Covid19 response fund Supporting Indigenous & campesino communities, Honduras & Guatemala

Since March 15, 2020, Rights Action has sent close to $30,000 (ranging from $200 to $2000 grants) to community groups, mainly in Honduras and Guatemala, that are responding to Covid19, a pandemic that is worsening the “normal” pandemics of exploitation-poverty and discrimination, land dispossession, human rights violations and repression.


While Covid19 affects people from ‘all walks of life’, it is harming and killing (directly and indirectly) more people who live in “normal” conditions of exploitation and poverty, discrimination and abandonment, violence and repression.

We are NOT “all in this together”
We should NOT work to “get back to normal”

Rights Action is concerned by the now-even-more precarious living conditions of the majority of people in Honduras and Guatemala whose military-backed governments are fully supported by the U.S. and Canadian governments, the World Bank, Inter-American Development Bank and IMF, and by global companies and investors operating mines and hydro-electric dams, producing ‘for-export’ coffee, sugarcane, African palm, bananas and pineapples, and operating garment ‘sweatshop’ factories and tourism businesses.


These regimes do little to support their majority populations in “normal” times, let alone when further devastated by Covid19.


Community partner groups


Mayan Q’eqchi’ communities (El Estor, eastern Guatemala) harmed by mining (Skye Resources/ Hudbay Minerals/ Solway Investment Group)

  • La Union community: $2,850

  • Gremial union fisherpeople & campesinos: $900

  • Political prisoner: $380

  • Families/ communities of 13 plaintiffs in landmark Hudbay Minerals lawsuits: $4,690

Family and community gardening, El Estor, Guatemala

Family and community gardening, El Estor, Guatemala

Mayan Achi communities, Rabinal, central Guatemala, devastated by U.S.-backed genocides and World Bank/IDB’s brutal Chixoy dam

  • Rio Negro community: $1,300

  • Pacux refugee community: $3,960

Preparing basic food packages, Rabinal, Guatemala

Preparing basic food packages, Rabinal, Guatemala

Xinka and campesino communities, south-central Guatemala, resisting mining harms (Tahoe Resources/ Pan American Silver)

  • CODIDENA: $1,500

  • Xinka Parliament: $1,360

Community food kitchen, Guatemala City: $400
 
Garifuna communities, north shore of Honduras, harmed by global tourism and African palm industries

  • OFRANEH: $5,900

Community education, Garifuna communities, Honduras

Community education, Garifuna communities, Honduras

Lenca descendant communities, western Honduras, & members of Berta Caceres’ family, resisting dam harms

  • CIPPH: $1,300

  • Berta Caceres’ family: $500

Campesino communities, western Honduras, resisting mining (Aura Minerals) harms

  • Azacualpa Environmental committee: $1,050

Campesino communities, central Honduras, suffering on-going health harms linked to Goldcorp’s mine

  • Community defender: $500

Kukama women’s federation, Iquitos, Peru: $500
Jocoaitique historical memory committee, Morazan, El Salvador: $450
 
Community groups use funds to

  • Educate about Covid19 prevention, as government and media information sources are of little use for impoverished and particularly indigenous majorities.

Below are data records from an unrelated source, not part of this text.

Menaquinone biosynthesis, chorismate (+ polyprenyl-PP) => menaquinol (module M00116, complete in this genome)
(1) Chorismate <=> Isochorismate (R01717, EC 5.4.4.2). Catalysed by menaquinone-specific isochorismate synthase: LM6179_02427.
(2) Isochorismate <=> 2-Succinyl-5-enolpyruvyl-6-hydroxy-3-cyclohexene-1-carboxylate. Isochorismate + 2-Oxoglutarate <=> 2-Succinyl-5-enolpyruvyl-6-hydroxy-3-cyclohexene-1-carboxylate + CO2 (R08165, EC 2.2.1.9). Catalysed by 2-succinyl-5-enolpyruvyl-6-hydroxy-3-cyclohexene-1-carboxylate synthase: menD (LM6179_02426).
(3) 2-Succinyl-5-enolpyruvyl-6-hydroxy-3-cyclohexene-1-carboxylate <=> (1R,6R)-6-Hydroxy-2-succinylcyclohexa-2,4-diene-1-carboxylate. 2-Succinyl-5-enolpyruvyl-6-hydroxy-3-cyclohexene-1-carboxylate <=> (1R,6R)-6-Hydroxy-2-succinylcyclohexa-2,4-diene-1-carboxylate + Pyruvate (R08166, EC 4.2.99.20). Catalysed by 2-succinyl-6-hydroxy-2,4-cyclohexadiene-1-carboxylate synthase: menH (LM6179_02425).
(4) (1R,6R)-6-Hydroxy-2-succinylcyclohexa-2,4-diene-1-carboxylate <=> 2-Succinylbenzoate. 2-Succinylbenzoate + H2O <=> (1R,6R)-6-Hydroxy-2-succinylcyclohexa-2,4-diene-1-carboxylate (R04031, EC 4.2.1.113). Catalysed by o-succinylbenzoate synthase: menC (LM6179_01683).
(5) 2-Succinylbenzoate <=> 2-Succinylbenzoyl-CoA. ATP + 2-Succinylbenzoate + CoA <=> AMP + Diphosphate + 2-Succinylbenzoyl-CoA (R04030, EC 6.2.1.26). Catalysed by o-succinylbenzoate---CoA ligase: LM6179_02423.
(6) 2-Succinylbenzoyl-CoA <=> 1,4-Dihydroxy-2-naphthoyl-CoA. 2-Succinylbenzoyl-CoA <=> 1,4-Dihydroxy-2-naphthoyl-CoA + H2O (R07263, EC 4.1.3.36). Catalysed by naphthoate synthase: menB (LM6179_02424).
(7) 1,4-Dihydroxy-2-naphthoyl-CoA <=> 1,4-Dihydroxy-2-naphthoate. 1,4-Dihydroxy-2-naphthoyl-CoA + H2O <=> 1,4-Dihydroxy-2-naphthoate + CoA (R07262, EC 3.1.2.28). Catalysed by 1,4-dihydroxy-2-naphthoyl-CoA hydrolase: menI (LM6179_01886).
(8) 1,4-Dihydroxy-2-naphthoate + all-trans-Polyprenyl diphosphate <=> Demethylmenaquinol. all-trans-Polyprenyl diphosphate + 1,4-Dihydroxy-2-naphthoate <=> Demethylmenaquinol + Diphosphate + CO2 (R10757, EC 2.5.1.74). Catalysed by 1,4-dihydroxy-2-naphthoate polyprenyltransferase: LM6179_02428.
(9) Demethylmenaquinol <=> Menaquinol. Demethylmenaquinol + S-Adenosyl-L-methionine <=> Menaquinol + S-Adenosyl-L-homocysteine (R09736, EC 2.1.1.163). Catalysed by demethylmenaquinone methyltransferase / 2-methoxy-6-polyprenyl-1,4-benzoquinol methylase: menG (LM6179_02700).

C5 isoprenoid biosynthesis, non-mevalonate pathway (module M00096, complete in this genome)
(1) D-Glyceraldehyde 3-phosphate + Pyruvate <=> 1-Deoxy-D-xylulose 5-phosphate. Pyruvate + D-Glyceraldehyde 3-phosphate <=> 1-Deoxy-D-xylulose 5-phosphate + CO2 (R05636, EC 2.2.1.7). Catalysed by 1-deoxy-D-xylulose-5-phosphate synthase: dxs (LM6179_02108).
(2) 1-Deoxy-D-xylulose 5-phosphate <=> 2-C-Methyl-D-erythritol 4-phosphate. 2-C-Methyl-D-erythritol 4-phosphate + NADP+ <=> 1-Deoxy-D-xylulose 5-phosphate + NADPH + H+ (R05688, EC 1.1.1.267). Catalysed by 1-deoxy-D-xylulose-5-phosphate reductoisomerase: LM6179_02058.
(3) 2-C-Methyl-D-erythritol 4-phosphate <=> 4-(Cytidine 5'-diphospho)-2-C-methyl-D-erythritol. 2-C-Methyl-D-erythritol 4-phosphate + CTP <=> 4-(Cytidine 5'-diphospho)-2-C-methyl-D-erythritol + Diphosphate (R05633, EC 2.7.7.60). Catalysed by 2-C-methyl-D-erythritol 4-phosphate cytidylyltransferase: ispD (LM6179_00532).
(4) 4-(Cytidine 5'-diphospho)-2-C-methyl-D-erythritol <=> 2-Phospho-4-(cytidine 5'-diphospho)-2-C-methyl-D-erythritol. 4-(Cytidine 5'-diphospho)-2-C-methyl-D-erythritol + ATP <=> 2-Phospho-4-(cytidine 5'-diphospho)-2-C-methyl-D-erythritol + ADP (R05634, EC 2.7.1.148). Catalysed by 4-diphosphocytidyl-2-C-methyl-D-erythritol kinase: ispE (LM6179_00480).
(5) 2-Phospho-4-(cytidine 5'-diphospho)-2-C-methyl-D-erythritol <=> 2-C-Methyl-D-erythritol 2,4-cyclodiphosphate. 2-Phospho-4-(cytidine 5'-diphospho)-2-C-methyl-D-erythritol <=> 2-C-Methyl-D-erythritol 2,4-cyclodiphosphate + CMP (R05637, EC 4.6.1.12). Catalysed by 2-C-methyl-D-erythritol 2,4-cyclodiphosphate synthase: ispF (LM6179_00533).
(6) 2-C-Methyl-D-erythritol 2,4-cyclodiphosphate <=> 1-Hydroxy-2-methyl-2-butenyl 4-diphosphate. 2-C-Methyl-D-erythritol 2,4-cyclodiphosphate + 2 Reduced ferredoxin <=> 1-Hydroxy-2-methyl-2-butenyl 4-diphosphate + H2O + 2 Oxidized ferredoxin (R08689, EC 1.17.7.1). Catalysed by (E)-4-hydroxy-3-methylbut-2-enyl-diphosphate synthase: ispG (LM6179_02186). Alternatively: 1-Hydroxy-2-methyl-2-butenyl 4-diphosphate + H2O + Oxidized flavodoxin <=> 2-C-Methyl-D-erythritol 2,4-cyclodiphosphate + Reduced flavodoxin (R10859, EC 1.17.7.3). Catalysed by (E)-4-hydroxy-3-methylbut-2-enyl-diphosphate synthase: ispG.
(7) 1-Hydroxy-2-methyl-2-butenyl 4-diphosphate <=> Isopentenyl diphosphate. 1-Hydroxy-2-methyl-2-butenyl 4-diphosphate + 2 Reduced ferredoxin + 2 H+ <=> Isopentenyl diphosphate + 2 Oxidized ferredoxin + H2O (R05884, EC 1.17.7.4). Catalysed by 4-hydroxy-3-methylbut-2-en-1-yl diphosphate reductase: LM6179_02196.
(8) Isopentenyl diphosphate <=> Dimethylallyl diphosphate (R01123, EC 5.3.3.2). Catalysed by isopentenyl-diphosphate Delta-isomerase: fni (LM6179_02127).

Heme biosynthesis, bacteria, glutamyl-tRNA => coproporphyrin III => heme (module M00926, complete in this genome)
(1) L-Glutamyl-tRNA(Glu) <=> (S)-4-Amino-5-oxopentanoate. L-Glutamyl-tRNA(Glu) + NADPH + H+ <=> (S)-4-Amino-5-oxopentanoate + tRNA(Glu) + NADP+ (R04109, EC 1.2.1.70). Catalysed by glutamyl-tRNA reductase: hemA (LM6179_02307).
(2) (S)-4-Amino-5-oxopentanoate <=> 5-Aminolevulinate. 5-Aminolevulinate <=> (S)-4-Amino-5-oxopentanoate (R02272, EC 5.4.3.8). Catalysed by glutamate-1-semialdehyde 2,1-aminomutase: hemL (LM6179_02303), LM6179_02441.
(3) 5-Aminolevulinate <=> Porphobilinogen. 2 5-Aminolevulinate <=> Porphobilinogen + 2 H2O (R00036, EC 4.2.1.24). Catalysed by porphobilinogen synthase: hemB (LM6179_02304).
(4) Porphobilinogen <=> Hydroxymethylbilane. 4 Porphobilinogen + H2O <=> Hydroxymethylbilane + 4 Ammonia (R00084, EC 2.5.1.61). Catalysed by hydroxymethylbilane synthase: hemC (LM6179_02306).
(5) Hydroxymethylbilane <=> Uroporphyrinogen III. Hydroxymethylbilane <=> Uroporphyrinogen III + H2O (R03165, EC 4.2.1.75). Catalysed by uroporphyrinogen-III synthase: LM6179_02305; uroporphyrinogen III methyltransferase / synthase: cobA.
(6) Uroporphyrinogen III <=> Coproporphyrinogen III. Uroporphyrinogen III <=> Coproporphyrinogen III + 4 CO2 (R03197, EC 4.1.1.37). Catalysed by uroporphyrinogen decarboxylase: hemE (LM6179_02992).
(7) Coproporphyrinogen III <=> Coproporphyrin III. Coproporphyrinogen III + 3 Oxygen <=> Coproporphyrin III + 3 Hydrogen peroxide (R04178, EC 1.3.3.15). Catalysed by protoporphyrinogen/coproporphyrinogen III oxidase: hemG (LM6179_01198).
(8) Coproporphyrin III <=> Fe-coproporphyrin III. Fe-coproporphyrin III + 2 H+ <=> Coproporphyrin III + Fe2+ (R11329, EC 4.99.1.9). Catalysed by protoporphyrin/coproporphyrin ferrochelatase: hemH (LM6179_02991).
(9) Fe-coproporphyrin III <=> Heme. Fe-coproporphyrin III + 2 Hydrogen peroxide <=> Heme + 2 CO2 + 4 H2O (R11522, EC 1.3.98.5). Catalysed by hydrogen peroxide-dependent heme synthase: LM6179_02888.

Deoxyribonucleotide biosynthesis, ADP/GDP/CDP/UDP => dATP/dGTP/dCTP/dUTP (module M00053, complete in this genome)
(1) ADP <=> dADP. dADP + Thioredoxin disulfide + H2O <=> Thioredoxin + ADP (R02017, EC 1.17.4.1). Catalysed by ribonucleoside-diphosphate reductase alpha chain: LM6179_02931; ribonucleoside-diphosphate reductase beta chain: LM6179_02930.
(2) dADP <=> dATP. ATP + dADP <=> ADP + dATP (R01137, EC 2.7.4.6). Catalysed by nucleoside-diphosphate kinase: ndk (LM6179_02698).
(3) New starting compound: GDP <=> dGDP. dGDP + Thioredoxin disulfide + H2O <=> GDP + Thioredoxin (R02019, EC 1.17.4.1). Catalysed by ribonucleoside-diphosphate reductase alpha chain: LM6179_02931; ribonucleoside-diphosphate reductase beta chain: LM6179_02930.
(4) dGDP <=> dGTP. ATP + dGDP <=> ADP + dGTP (R01857, EC 2.7.4.6). Catalysed by nucleoside-diphosphate kinase: ndk.
(5) New starting compound: CDP <=> dCDP. dCDP + Thioredoxin disulfide + H2O <=> Thioredoxin + CDP (R02024, EC 1.17.4.1). Catalysed by ribonucleoside-diphosphate reductase alpha chain: LM6179_02931; ribonucleoside-diphosphate reductase beta chain: LM6179_02930.
(6) dCDP <=> dCTP. ATP + dCDP <=> ADP + dCTP (R02326, EC 2.7.4.6). Catalysed by nucleoside-diphosphate kinase: ndk.
(7) New starting compound: UDP <=> dUDP. dUDP + Thioredoxin disulfide + H2O <=> Thioredoxin + UDP (R02018, EC 1.17.4.1). Catalysed by ribonucleoside-diphosphate reductase alpha chain: LM6179_02931; ribonucleoside-diphosphate reductase beta chain: LM6179_02930.
(8) dUDP <=> dUTP. ATP + dUDP <=> ADP + dUTP (R02331, EC 2.7.4.6). Catalysed by nucleoside-diphosphate kinase: ndk.

Shikimate pathway, phosphoenolpyruvate + erythrose-4P => chorismate (module M00022, complete in this genome)
(1) Phosphoenolpyruvate + D-Erythrose 4-phosphate <=> 2-Dehydro-3-deoxy-D-arabino-heptonate 7-phosphate. Phosphoenolpyruvate + D-Erythrose 4-phosphate + H2O <=> 2-Dehydro-3-deoxy-D-arabino-heptonate 7-phosphate + Orthophosphate (R01826, EC 2.5.1.54). Catalysed by 3-deoxy-7-phosphoheptulonate synthase / chorismate mutase: LM6179_02350.
(2) 2-Dehydro-3-deoxy-D-arabino-heptonate 7-phosphate <=> 3-Dehydroquinate. 2-Dehydro-3-deoxy-D-arabino-heptonate 7-phosphate <=> 3-Dehydroquinate + Orthophosphate (R03083, EC 4.2.3.4). Catalysed by 3-dehydroquinate synthase: aroB (LM6179_02696).
(3) 3-Dehydroquinate <=> 3-Dehydroshikimate. 3-Dehydroquinate <=> 3-Dehydroshikimate + H2O (R03084, EC 4.2.1.10). Catalysed by 3-dehydroquinate dehydratase I: aroD (LM6179_00790).
(4) 3-Dehydroshikimate <=> Shikimate. Shikimate + NADP+ <=> 3-Dehydroshikimate + NADPH + H+ (R02413, EC 1.1.1.25). Catalysed by shikimate dehydrogenase: aroE (LM6179_02236).
(5) Shikimate <=> Shikimate 3-phosphate. ATP + Shikimate <=> ADP + Shikimate 3-phosphate (R02412, EC 2.7.1.71). Catalysed by shikimate kinase: LM6179_02509.
(6) Shikimate 3-phosphate <=> 5-O-(1-Carboxyvinyl)-3-phosphoshikimate. Phosphoenolpyruvate + Shikimate 3-phosphate <=> Orthophosphate + 5-O-(1-Carboxyvinyl)-3-phosphoshikimate (R03460, EC 2.5.1.19). Catalysed by 3-phosphoshikimate 1-carboxyvinyltransferase: aroA (LM6179_02692).
(7) 5-O-(1-Carboxyvinyl)-3-phosphoshikimate <=> Chorismate. 5-O-(1-Carboxyvinyl)-3-phosphoshikimate <=> Chorismate + Orthophosphate (R01714, EC 4.2.3.5). Catalysed by chorismate synthase: aroC (LM6179_02697).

  • Educate about community monitoring, limiting the coming and going of people.

  • Carry out home visits, monitoring community members’ health.

  • Establish community locations to isolate and support community members suspected of contracting Covid19.

  • Buy personal protection equipment for community members leading Covid19 prevention work.

  • Buy basic foods for most needy community members.

  • Buy/ secure access to potable water (boiled if necessary) and soap.

  • Educate about strengthening immune systems through use of herbal teas and consumption of locally produced foods.

  • Prepare and plant family and community gardens, any and everywhere.

Funds are needed to continue with these activities, prioritizing

  • Buying basic foods for most needy members,

  • Buy/ secure access to potable water and soap,

  • Preparing and plant family and community gardens, any and everywhere,

  • And – courageously – continuing with community defense struggles, as the Guatemalan and Honduras regimes are permitting (as “essential industries”) or turning a blind eye to the illegal operations of large-scale economic interests, including mining, dams, tourism infra-structure building and ‘for-export’ production.


The best solution to Covid19, as with so many injustices, violence and inequalities plaguing the lives of so many humans, is people, communities and governments working together and collaborating to create societies and a global community based on mutual well-being and fundamental equality inside and between nations.
 
This is always the case.
 
This is what Rights Action, and our partner groups in Guatemala and Honduras, have long been working for.